Johnny proposed to me at a supermarket, with all his random jewelry and a loose white shirt. No glasses, thank God, and the most sincere expression. He told me every day I'd be followed around, "Take a picture of me with my back to you, I"m leaving you, take a picture of you blowing your nose, I"m making you cry. I'm not gonna tell you that it won't happen." But then, he took my hand, and said, "And then, at the end of those crazy days, you'll come home, and the only thing there will be me. Just me, in our big ol' house, ready to keep you company." Of course, I was wildly in love, and accepted.
Jake took a different approach.
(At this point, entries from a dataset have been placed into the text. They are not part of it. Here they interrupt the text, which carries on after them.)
# Arginine and proline metabolism - Marivirga harenae
KEGG pathway mhaa00330
Organism: Marivirga harenae (Prokaryotes > Bacteria > Bacteroidota > Marivirga)
Class: Metabolism > Amino acid metabolism

## Proline biosynthesis, glutamate => proline (module M00015, complete in this genome)
1) L-Glutamate => L-Glutamyl 5-phosphate. ATP + L-Glutamate <=> ADP + L-Glutamyl 5-phosphate (R00239, EC 2.7.2.11). Catalysed by glutamate 5-kinase: proB (Q3Y49_11260).
2) L-Glutamyl 5-phosphate => L-Glutamate 5-semialdehyde. L-Glutamate 5-semialdehyde + Orthophosphate + NADP+ <=> L-Glutamyl 5-phosphate + NADPH + H+ (R03313, EC 1.2.1.41). Catalysed by glutamate-5-semialdehyde dehydrogenase: Q3Y49_11265.
3) L-Glutamate 5-semialdehyde <=> (S)-1-Pyrroline-5-carboxylate. L-Glutamate 5-semialdehyde <=> (S)-1-Pyrroline-5-carboxylate + H2O (R03314). Non-enzymatic.
4) (S)-1-Pyrroline-5-carboxylate <=> L-Proline. L-Proline + NADP+ <=> (S)-1-Pyrroline-5-carboxylate + NADPH + H+ (R01251, EC 1.5.1.2). Catalysed by pyrroline-5-carboxylate reductase: proC (Q3Y49_11255).

## Proline metabolism (module M00972, partly present)
1) L-Ornithine <=> L-Glutamate 5-semialdehyde. L-Ornithine + 2-Oxoglutarate <=> L-Glutamate 5-semialdehyde + L-Glutamate (R00667, EC 2.6.1.13). Catalysed by ornithine--oxo-acid transaminase: rocD (Q3Y49_03645).
2) L-Glutamate 5-semialdehyde <=> (S)-1-Pyrroline-5-carboxylate. L-Glutamate 5-semialdehyde <=> (S)-1-Pyrroline-5-carboxylate + H2O (R03314). Non-enzymatic.
3) (S)-1-Pyrroline-5-carboxylate <=> L-Proline. L-Proline + NAD+ <=> (S)-1-Pyrroline-5-carboxylate + NADH + H+ (R01248, EC 1.5.1.2). Catalysed by pyrroline-5-carboxylate reductase: proC. Alternatively: Reaction R01251 (proC), as in step 4 of module M00015.
4) L-Proline => (S)-1-Pyrroline-5-carboxylate. Reaction R01253. No gene of this genome is placed on this step.

## Polyamine biosynthesis, arginine => agmatine => putrescine => spermidine (module M00133, partly present)
1) L-Arginine => Agmatine. L-Arginine <=> Agmatine + CO2 (R00566, EC 4.1.1.19). Catalysed by arginine decarboxylase: Q3Y49_01845.
2) Agmatine => Putrescine. Agmatine + H2O <=> Putrescine + Urea (R01157, EC 3.5.3.11). Catalysed by agmatinase: Q3Y49_11290.
3) New starting compound: S-Adenosyl-L-methionine => S-Adenosylmethioninamine. Reaction R00178. No gene of this genome is placed on this step.
4) S-Adenosylmethioninamine + Putrescine => Spermidine. Reaction R01920. No gene of this genome is placed on this step.

## Further reactions
  N4-Acetylaminobutanal => 4-Acetamidobutanoate. N4-Acetylaminobutanal + NAD+ + H2O <=> 4-Acetamidobutanoate + NADH + H+ (R05050, EC 1.2.1.3). Catalysed by aldehyde dehydrogenase (NAD+): Q3Y49_04555.
  L-Glutamate 5-semialdehyde => L-Glutamate. L-Glutamate 5-semialdehyde + NADP+ + H2O <=> L-Glutamate + NADPH + H+ (R13148, EC 1.2.1.88). Catalysed by 1-pyrroline-5-carboxylate dehydrogenase: pruA (Q3Y49_01450).
  4-Guanidinobutanamide => 4-Guanidinobutanoate. 4-Guanidinobutanamide + H2O <=> 4-Guanidinobutanoate + Ammonia (R03180, EC 3.5.1.4). Catalysed by amidase: Q3Y49_12635.
  4-Aminobutyraldehyde => 4-Aminobutanoate. 4-Aminobutyraldehyde + NADP+ + H2O <=> 4-Aminobutanoate + NADPH + H+ (R01986, EC 1.2.1.3). Catalysed by aldehyde dehydrogenase (NAD+): Q3Y49_04555.
  4-Aminobutyraldehyde => 4-Aminobutanoate. 4-Aminobutyraldehyde + NAD+ + H2O <=> 4-Aminobutanoate + NADH + H+ (R02549, EC 1.2.1.3). Catalysed by aldehyde dehydrogenase (NAD+): Q3Y49_04555.
  L-Glutamate 5-semialdehyde => L-Glutamate. L-Glutamate 5-semialdehyde + NAD+ + H2O <=> L-Glutamate + NADH + H+ (R00245, EC 1.2.1.88). Catalysed by 1-pyrroline-5-carboxylate dehydrogenase: pruA.
  (S)-1-Pyrroline-5-carboxylate => L-Glutamate. (S)-1-Pyrroline-5-carboxylate + NAD+ + 2 H2O <=> L-Glutamate + NADH + H+ (R00707, EC 1.2.1.88). Catalysed by 1-pyrroline-5-carboxylate dehydrogenase: pruA.
  L-1-Pyrroline-3-hydroxy-5-carboxylate => Hydroxyproline. Hydroxyproline + NAD+ <=> L-1-Pyrroline-3-hydroxy-5-carboxylate + NADH + H+ (R03291, EC 1.5.1.2). Catalysed by pyrroline-5-carboxylate reductase: proC.
  L-1-Pyrroline-3-hydroxy-5-carboxylate => Hydroxyproline. Hydroxyproline + NADP+ <=> L-1-Pyrroline-3-hydroxy-5-carboxylate + NADPH + H+ (R03293, EC 1.5.1.2). Catalysed by pyrroline-5-carboxylate reductase: proC.
  L-4-Hydroxyglutamate semialdehyde => L-erythro-4-Hydroxyglutamate. L-erythro-4-Hydroxyglutamate + NADH + H+ <=> L-4-Hydroxyglutamate semialdehyde + NAD+ + H2O (R05051, EC 1.2.1.88). Catalysed by 1-pyrroline-5-carboxylate dehydrogenase: pruA.
  L-erythro-4-Hydroxyglutamate => (4R)-4-Hydroxy-2-oxoglutarate. L-erythro-4-Hydroxyglutamate + 2-Oxoglutarate <=> (4R)-4-Hydroxy-2-oxoglutarate + L-Glutamate (R05052, EC 2.6.1.1). Catalysed by aspartate aminotransferase: Q3Y49_07665.
  L-1-Pyrroline-3-hydroxy-5-carboxylate => L-erythro-4-Hydroxyglutamate. L-1-Pyrroline-3-hydroxy-5-carboxylate + NAD+ + 2 H2O <=> L-erythro-4-Hydroxyglutamate + NADH + H+ (R04444, EC 1.2.1.88). Catalysed by 1-pyrroline-5-carboxylate dehydrogenase: pruA.
  L-1-Pyrroline-3-hydroxy-5-carboxylate => L-erythro-4-Hydroxyglutamate. L-1-Pyrroline-3-hydroxy-5-carboxylate + NADP+ + 2 H2O <=> L-erythro-4-Hydroxyglutamate + NADPH + H+ (R04445, EC 1.2.1.88). Catalysed by 1-pyrroline-5-carboxylate dehydrogenase: pruA.
  Peptide => L-Proline. Peptide + H2O <=> L-Proline + Peptide (R00135, EC 3.4.11.5). Catalysed by proline iminopeptidase: Q3Y49_01565.

## Modules complete in this genome
  Proline biosynthesis, glutamate => proline (M00015)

I dreamed we were the grocery store where he worked, kissing in front of all his teenaged coworkers who looked absolutely shocked and thrilled. He didn't actually speak to me, but I knew he had just proposed. We ran out of his store together. I stopped and turned around and waved at them. Of course, they were jealous of our youthful love, and since it's christmas, there was no reason not to be friendly!
Merry Christmas, may all your wildest dreams come true.
Johnny proposed to me at a supermarket, with all his random jewelry and a loose white shirt. No glasses, thank God, and the most sincere expression. He told me every day I'd be followed around, "Take a picture of me with my back to you, I"m leaving you, take a picture of you blowing your nose, I"m making you cry. I'm not gonna tell you that it won't happen." But then, he took my hand, and said, "And then, at the end of those crazy days, you'll come home, and the only thing there will be me. Just me, in our big ol' house, ready to keep you company." Of course, I was wildly in love, and accepted.
Jake took a different approach. I dreamed we were the grocery store where he worked, kissing in front of all his teenaged coworkers who looked absolutely shocked and thrilled. He didn't actually speak to me, but I knew he had just proposed. We ran out of his store together. I stopped and turned around and waved at them. Of course, they were jealous of our youthful love, and since it's christmas, there was no reason not to be friendly!
Merry Christmas, may all your wildest dreams come true.
Sunday, December 20, 2009
Ryan
He's looking at me with that expression that makes me turn away. Its when he slants his head a bit and lowers his eyes and looks at me with just a small slant in his eyelid, and a knowing smile, as if we're sharing some great secret between just the two of us. I squirm and look away. Of course, he doesn't notice. He's always oblivious to my level of uneasiness. He thinks we're just wonderful.
I've already told him we're just friends. But that was in August, and now its November and he doesn't remember. At least, that's the way it seems by the way he's looking at me. I manage a friendly smile. Friend being the key word. I don't think he gets it.
"So, what are the three things you think you're best at?" I ask casually. I always have to keep the conversation going. Ryan's not much of a talker. He shrugs and looks out into the distance.
"I dunno. I'm not good at much I guess." He says. Ryan doesn't have an impressive repertoire of talents, I know, but I know he has abilities. His father is a carpenter. I know he knows how to build lots of things. And he likes to take pictures. I saw them once-they weren't very good, but he thought they were. Well, there was one or two creative ones.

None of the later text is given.